Retrieval-style In-Context Learning for Few-shot Hierarchical Text Classification (2406.17534v2)

Abstract: Hierarchical text classification (HTC) is an important task with broad applications, while few-shot HTC has gained increasing interest recently. While in-context learning (ICL) with LLMs has achieved significant success in few-shot learning, it is not as effective for HTC because of the expansive hierarchical label sets and extremely-ambiguous labels. In this work, we introduce the first ICL-based framework with LLM for few-shot HTC. We exploit a retrieval database to identify relevant demonstrations, and an iterative policy to manage multi-layer hierarchical labels. Particularly, we equip the retrieval database with HTC label-aware representations for the input texts, which is achieved by continual training on a pretrained LLM with masked language modeling (MLM), layer-wise classification (CLS, specifically for HTC), and a novel divergent contrastive learning (DCL, mainly for adjacent semantically-similar labels) objective.
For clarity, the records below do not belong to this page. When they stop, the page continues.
Fatty acid oxidation in Homo sapiens (part 2 of 3)
Subsystem of UO_31 (SysBioChalmers/EnzymeConstrained_humanModels), a genome-scale metabolic model of Homo sapiens. It holds 375 reactions and 56 genes.

130. Beta Oxidation of Long Chain Fatty Acid, EC 4.2.1.74
   (9Z,12Z,15Z,18Z)-tetracosatetraenoyl-CoA + CoA + H2O + NAD+ + O2 → acetyl-CoA + H+ + H2O2 + NADH + (7Z,10Z,13Z,16Z)-docosatetraenoyl-CoA  (peroxisome)
   Genes: (ACAA1 and HSD17B4 and ACOX1) or (ACAA1 and EHHADH and ACOX1)

131. Beta Oxidation of Long Chain Fatty Acid, EC 4.2.1.74
   (9Z,12Z,15Z,18Z,21Z)-tetracosapentaenoyl-CoA + CoA + H2O + NAD+ + O2 → acetyl-CoA + H+ + H2O2 + NADH + (7Z,10Z,13Z,16Z,19Z)-docosapentaenoyl-CoA  (peroxisome)
   Genes: (ACAA1 and HSD17B4 and ACOX1) or (ACAA1 and EHHADH and ACOX1)

132. Beta Oxidation of Long Chain Fatty Acid, EC 4.2.1.74
   (6Z,9Z,12Z,15Z,18Z)-tetracosapentaenoyl-CoA + CoA + H2O + NAD+ + O2 → (4Z,7Z,10Z,13Z,16Z)-docosapentaenoyl-CoA + acetyl-CoA + H+ + H2O2 + NADH  (peroxisome)
   Genes: (ACAA1 and HSD17B4 and ACOX1) or (ACAA1 and EHHADH and ACOX1)

133. Beta Oxidation of Long Chain Fatty Acid, EC 4.2.1.74
   (4Z,7Z,10Z,13Z,16Z)-docosapentaenoyl-CoA + CoA + H2O + NAD+ + O2 → acetyl-CoA + H+ + H2O2 + NADH + (5Z,8Z,11Z,14Z,17Z)-eicosapentaenoyl-CoA  (peroxisome)
   Genes: (ACAA1 and HSD17B4 and ACOX1) or (ACAA1 and EHHADH and ACOX1)

134. Beta Oxidation of Long Chain Fatty Acid, EC 4.2.1.74
   CoA + H2O + NAD+ + (5Z,8Z,11Z,14Z,17Z)-eicosapentaenoyl-CoA → acetyl-CoA + H+ + NADH + (6Z,9Z,12Z,15Z)-octadecatetraenoyl-CoA  (peroxisome)
   Genes: (ACAA1 and EHHADH and ACOX1) or (ACAA1 and HSD17B4 and ACOX1)

135. Beta Oxidation of Long Chain Fatty Acid, EC 4.2.1.74
   5 CoA + 5 H2O + 5 NAD+ + O2 + (6Z,9Z,12Z,15Z)-octadecatetraenoyl-CoA → 5 acetyl-CoA + 5 H+ + H2O2 + 5 NADH + octanoyl-CoA  (peroxisome)
   Genes: (ACAA1 and HSD17B4 and ACOX1) or (ACAA1 and EHHADH and ACOX1)

136. Fatty Acid Beta Oxidation (C8->C6), Peroxisomal
   CoA + H2O + NAD+ + O2 + octanoyl-CoA → acetyl-CoA + H+ + H2O2 + hexanoyl-CoA + NADH  (peroxisome)
   Genes: ACAA1 and EHHADH and HSD17B4 and ACOX1
   Evidence: PMID 11411544

137. Fatty Acid Beta Oxidation (C6->C4), Peroxisomal
   CoA + H2O + hexanoyl-CoA + NAD+ + O2 → acetyl-CoA + butyryl-CoA + H+ + H2O2 + NADH  (peroxisome)
   Genes: ACAA1 and EHHADH and HSD17B4 and ACOX1
   Evidence: PMID 11356164

138. Fatty Acid Beta Oxidation (C18:4->C16:4), Peroxisomal
   CoA + H2O + NAD+ + O2 + (6Z,9Z,12Z,15Z)-octadecatetraenoyl-CoA → acetyl-CoA + H+ + H2O2 + NADH + 4,7,10,13-Hexadecatetraenoyl Coenzyme A  (peroxisome)
   Genes: ACAA1 and EHHADH and HSD17B4 and ACOX1
   Evidence: PMID 20558530

139. Fatty Acid Beta Oxidation (C16:4->C16:5), Peroxisomal
   O2 + 4,7,10,13-Hexadecatetraenoyl Coenzyme A → H2O2 + 2,4,7,10,13-Hexadecapentaenoyl Coenzyme A  (peroxisome)
   Genes: ACOX1
   Evidence: PMID 18536048, 17458872

140. Fatty Acid Beta Oxidation (C16:5->C16:4), Peroxisomal
   H+ + NADPH + 2,4,7,10,13-Hexadecapentaenoyl Coenzyme A → NADP+ + 3,7,10,13-Hexadecatetraenoyl Coenzyme A  (peroxisome)
   Genes: DECR2
   Evidence: PMID 11514237

141. Isomerization (C16:4), Peroxisomal
   3,7,10,13-Hexadecatetraenoyl Coenzyme A → 2,7,10,13-Hexadecatetraenoyl Coenzyme A  (peroxisome)
   Genes: EHHADH or ECI2
   Evidence: PMID 2303409, 10419495

142. Fatty Acid Beta Oxidation (C16:4->C14:3), Peroxisomal
   CoA + H2O + NAD+ + 2,7,10,13-Hexadecatetraenoyl Coenzyme A → acetyl-CoA + H+ + NADH + 5,8,11-Tetradecatrienoyl Coenzyme A  (peroxisome)
   Genes: ACAA1 and EHHADH and HSD17B4
   Evidence: PMID 7876265, 20558530

143. Fatty Acid Beta Oxidation (C14:3->C12:3), Peroxisomal
   CoA + H2O + NAD+ + O2 + 5,8,11-Tetradecatrienoyl Coenzyme A → acetyl-CoA + H+ + H2O2 + NADH + 3,6,9-Dodecatrienoyl Coenzyme A  (peroxisome)
   Genes: ACAA1 and EHHADH and HSD17B4 and ACOX1
   Evidence: PMID 20558530

144. Isomerization (C12:3), Peroxisomal
   3,6,9-Dodecatrienoyl Coenzyme A → 2,6,9-Dodecatrienoyl Coenzyme A  (peroxisome)
   Genes: EHHADH or ECI2
   Evidence: PMID 2303409, 10419495

145. Fatty Acid Beta Oxidation (C12:3->C10:2), Peroxisomal
   CoA + H2O + NAD+ + 2,6,9-Dodecatrienoyl Coenzyme A → acetyl-CoA + H+ + NADH + 4,7-Decadienoyl Coenzyme A  (peroxisome)
   Genes: ACAA1 and EHHADH and HSD17B4
   Evidence: PMID 20558530, 20064629

146. Fatty Acid Beta Oxidation (C10:2->C10:3), Peroxisomal
   O2 + 4,7-Decadienoyl Coenzyme A → H2O2 + 2,4,7-Decatrienoyl Coenzyme A  (peroxisome)
   Genes: ACOX1
   Evidence: PMID 18536048, 17458872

Experimental results on three benchmark datasets demonstrate superior performance of our method, and we can achieve state-of-the-art results in few-shot HTC.

• The paper introduces a retrieval-style in-context learning framework that significantly improves few-shot HTC by integrating retrieval databases with iterative label inference.
• It employs guided training objectives such as masked language modeling, layer-wise classification, and divergent contrastive learning to optimize hierarchical label representations.
• Experimental results on multiple benchmarks show notable improvements in Micro-F1 and Macro-F1 metrics, highlighting the method’s robustness across varied datasets.
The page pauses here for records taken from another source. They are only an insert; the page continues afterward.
# Nucleotide metabolism - Embleya australiensis MST-111070
KEGG pathway eaus01232
Organism: Embleya australiensis MST-111070
Only part of this genome's gene assignments is listed here.
Class: Pathway map

[Reactions]
- Xanthosine 5'-phosphate => GMP. ATP + Xanthosine 5'-phosphate + Ammonia <=> AMP + Diphosphate + GMP (R01230, EC 6.3.5.2). Catalysed by GMP synthase (glutamine-hydrolysing): guaA (ACMXN5_20085).
- Xanthosine 5'-phosphate => GMP. ATP + Xanthosine 5'-phosphate + L-Glutamine + H2O <=> AMP + Diphosphate + GMP + L-Glutamate (R01231, EC 6.3.5.2). Catalysed by GMP synthase (glutamine-hydrolysing): guaA.
- Hypoxanthine => IMP. IMP + Diphosphate <=> Hypoxanthine + 5-Phospho-alpha-D-ribose 1-diphosphate (R01132, EC 2.4.2.8). Catalysed by hypoxanthine phosphoribosyltransferase: hpt (ACMXN5_14630).
- Guanine => GMP. GMP + Diphosphate <=> Guanine + 5-Phospho-alpha-D-ribose 1-diphosphate (R01229, EC 2.4.2.8). Catalysed by hypoxanthine phosphoribosyltransferase: hpt.
- dCTP => dUTP. dCTP + H2O <=> dUTP + Ammonia (R02325, EC 3.5.4.13). Catalysed by dCTP deaminase: dcd (ACMXN5_16960).
- Xanthine => Xanthosine 5'-phosphate. Xanthosine 5'-phosphate + Diphosphate <=> Xanthine + 5-Phospho-alpha-D-ribose 1-diphosphate (R02142, EC 2.4.2.8). Catalysed by hypoxanthine phosphoribosyltransferase: hpt.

Retrieval-style In-Context Learning for Few-shot Hierarchical Text Classification

Introduction

The paper discusses hierarchical text classification (HTC) within the few-shot learning paradigm, presenting a novel retrieval-style in-context learning (ICL) framework using LLMs. HTC organizes labels in a hierarchical fashion, often with extensive and intricately layered structures, making it challenging for traditional ICL approaches to perform well due to semantic ambiguities and the vast label space. This framework leverages retrieval databases and iterative inference policies to mitigate these challenges and enhance the model's few-shot learning capability.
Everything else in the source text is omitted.